Beryl Crockford (formerly Mitchell; née Martin; 26 June 1950 – 11 September 2016) was a world-champion and Olympic rower who represented Great Britain from 1975 to 1986. In 1985 she married Duncan Crockford and competed as Beryl Crockford afterwards, previously she had competed under her divorced name of Beryl Mitchell.

==Representative rowing career==
She was part of the coxed four at the 1975 World Rowing Championships in Nottingham, the crew finished 9th overall after a third-place finish in the B final. In the 1976 Olympics she rowed with Lin Clark in the women's coxless pairs and in 1977 she was part of the coxless pair that finished 10th overall and fourth in the B final at the 1977 World Rowing Championships in Amsterdam.

At the 1980 Olympics and the 1984 Olympics she rowed in the women's single sculls. Her silver medal in women's single sculls in the 1981 World Rowing Championships was the first medal achieved by a British woman at a World Rowing Championships, and her win with Lin Clark in the women's lightweight double sculls at the 1985 World Rowing Championships was the first gold medal for a British women's crew at any championships. She represented England in the lightweight single sculls, at the 1986 Commonwealth Games in Edinburgh, Scotland. She represented Great Britain at three Olympic Games and eight World Championships in total.

==Club rowing==
As Beryl Martin she won the coxed fours with Janis Long, Ann Shackell, Margaret Goodsman and Di Ellis, rowing for the St George's Ladies crew, at the inaugural 1972 National Rowing Championships. She won the coxed fours at the 1975 National Championships and the while rowing for the St George's Ladies Rowing Club she won the coxless pairs with Lin Clark, at the 1977 National Rowing Championships.

At the 1978 National Championships when rowing for the Thames Tradesmen's Rowing Club she won the coxless pairs title with Clark and one year later at the 1979 National Championships she was part of the composite crew that won the quadruple sculls.
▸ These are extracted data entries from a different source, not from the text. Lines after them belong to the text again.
Alanine, aspartate and glutamate metabolism in Desulfotalea psychrophila LSv54
Subsystem of KBase model GCF_000025945.1, a genome-scale metabolic model of Desulfotalea psychrophila LSv54. It holds 16 reactions and 23 genes.
The model file names no subsystems; reactions are grouped by the subsystem or pathway that their identifiers have in BiGG, VMH, KEGG or MetaCyc.

- 2 H2O + NAD + 1-Pyrroline-5-carboxylate <-> NADH + L-Glutamate + H+ in the cytosol. (S)-1-pyrroline-5-carboxylate:NAD+ oxidoreductase (EC 1.5.1.12), encoded by DP_RS12605. KEGG R00707.
- L-Glutamine + D-fructose-6-phosphate <-> L-Glutamate + D-Glucosamine phosphate in the cytosol. L-glutamine:D-fructose-6-phosphate isomerase (deaminating) (EC 2.6.1.16), encoded by DP_RS14765. KEGG R00768.
- ATP + NH3 + L-Glutamate -> ADP + Phosphate + L-Glutamine + H+ in the cytosol. L-Glutamate:ammonia ligase (ADP-forming) (EC 6.3.1.2), encoded by DP_RS04680. KEGG R00253.
- H2O + ATP + L-Aspartate + L-Glutamine -> PPi + AMP + L-Glutamate + 2 H+ + L-Asparagine in the cytosol. L-aspartate:L-glutamine amido-ligase (AMP-forming) (EC 6.3.5.4), encoded by DP_RS00145. KEGG R00578.
- H2O + NADP + L-Glutamate <-> NADPH + NH3 + 2-Oxoglutarate + H+ in the cytosol. L-Glutamate:NADP+ oxidoreductase (deaminating) (EC 1.4.1.3, 1.4.1.4), encoded by DP_RS14395. KEGG R00248.
- 2-Oxoglutarate + L-Aspartate <-> L-Glutamate + Oxaloacetate in the cytosol. L-Aspartate:2-oxoglutarate aminotransferase (EC 2.6.1.1), encoded by DP_RS07370 and DP_RS14870 and DP_RS03070. KEGG R00355.
- L-Glutamate + H+ -> CO2 + GABA in the cytosol. L-glutamate 1-carboxy-lyase (4-aminobutanoate-forming) (EC 4.1.1.15), encoded by DP_RS01925. KEGG R00261.
- NADP + 2 L-Glutamate <-> NADPH + 2-Oxoglutarate + L-Glutamine + H+ in the cytosol. L-Glutamate:NADP+ oxidoreductase (transaminating) (EC 1.4.1.13), encoded by DP_RS04500 and DP_RS11425 and DP_RS13320 and DP_RS02520 and DP_RS03305. KEGG R00114.
- H2O + L-Glutamine -> NH3 + L-Glutamate in the cytosol. L-Glutamine amidohydrolase (EC 3.5.1.2, 3.5.1.38, 6.3.5.4), encoded by DP_RS14785. KEGG R00256.
- H2O + L-Asparagine -> NH3 + L-Aspartate in the cytosol. L-Asparagine amidohydrolase (EC 3.5.1.1, 3.5.1.38), encoded by DP_RS04995. KEGG R00485.
- H2O + O2 + L-Aspartate -> NH3 + H2O2 + Oxaloacetate in the cytosol. L-Aspartic acid:oxygen oxidoreductase (deaminating) (EC 1.4.3.16, 1.4.3.2), encoded by DP_RS03580. KEGG R00357.
- ATP + L-Aspartate + Citrulline <-> PPi + AMP + 2 H+ + L-Argininosuccinate in the cytosol. L-Citrulline:L-aspartate ligase (AMP-forming) (EC 6.3.4.5), encoded by DP_RS02170. KEGG R01954.
- L-Argininosuccinate <-> L-Arginine + Fumarate in the cytosol. 2-(Nomega-L-arginino)succinate arginine-lyase (fumarate-forming) (EC 4.3.2.1), encoded by DP_RS02165. KEGG R01086.
- L-Aspartate <-> NH3 + Fumarate in the cytosol. L-Aspartate ammonia-lyase (EC 3.5.1.38, 4.3.1.1), encoded by DP_RS01750. KEGG R00490.
- H2O + NAD + L-Alanine <-> NADH + NH3 + Pyruvate + H+ in the cytosol. L-Alanine:NAD+ oxidoreductase (deaminating) (EC 1.4.1.1), encoded by DP_RS07290 and DP_RS02705 and DP_RS02685. KEGG R00396.
- L-Alanine + Glyoxalate -> Pyruvate + Glycine in the cytosol. L-Alanine:glyoxylate aminotransferase (EC 2.6.1.44), no gene assigned. KEGG R00369.

Genes: DP_RS03580, DP_RS00145, DP_RS02165, DP_RS14765, DP_RS12605, DP_RS04680, DP_RS14785, DP_RS14395, DP_RS07290, DP_RS02705, DP_RS02685, DP_RS07370, DP_RS14870, DP_RS03070, DP_RS01925, DP_RS02170, DP_RS04500, DP_RS11425, DP_RS13320, DP_RS02520, DP_RS03305, DP_RS04995, DP_RS01750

She was the single sculls champion, at the 1981 National Rowing Championships and the 1982 National Rowing Championships Also in 1982, when women's invitational events were introduced to Henley Royal Regatta, Mitchell won the inaugural single sculls.

A third consecutive single sculls title was won at the 1983 National Rowing Championships. She was part of the double sculls crew with Lin Clark that won the national title in a dead-heat with Bradford Amateur Rowing Club, rowing for Sons of the Thames, at the 1985 National Championships. The race was the first dead heat for winners since the start of the Championships.

==Teaching and coaching==
Crockford trained as a dance teacher at Chelsea College of Physical Education Eastbourne before turning to physical education, teaching and college lecturing even during her competitive career. She was the first female member nominated for membership of Leander Club when the club voted in April 1997 to admit women members (after 179 years a male-only club). In the 1990s she coached Lady Eleanor Holles School to be the most successful junior women's rowing club in the country, and in 2013 she was reported to be coaching the Ancient Mariners squad, a masters crew who row from the Drummoyne Rowing Club in Sydney. For a number of years before her death she was the head coach of rowing at Sydney Boys High School and coached the school's 1st VIII.

==Death==
On 11 September 2016, Crockford succumbed to injuries she sustained after crashing into a parked car whilst cycling in the precinct of Sydney Olympic Park.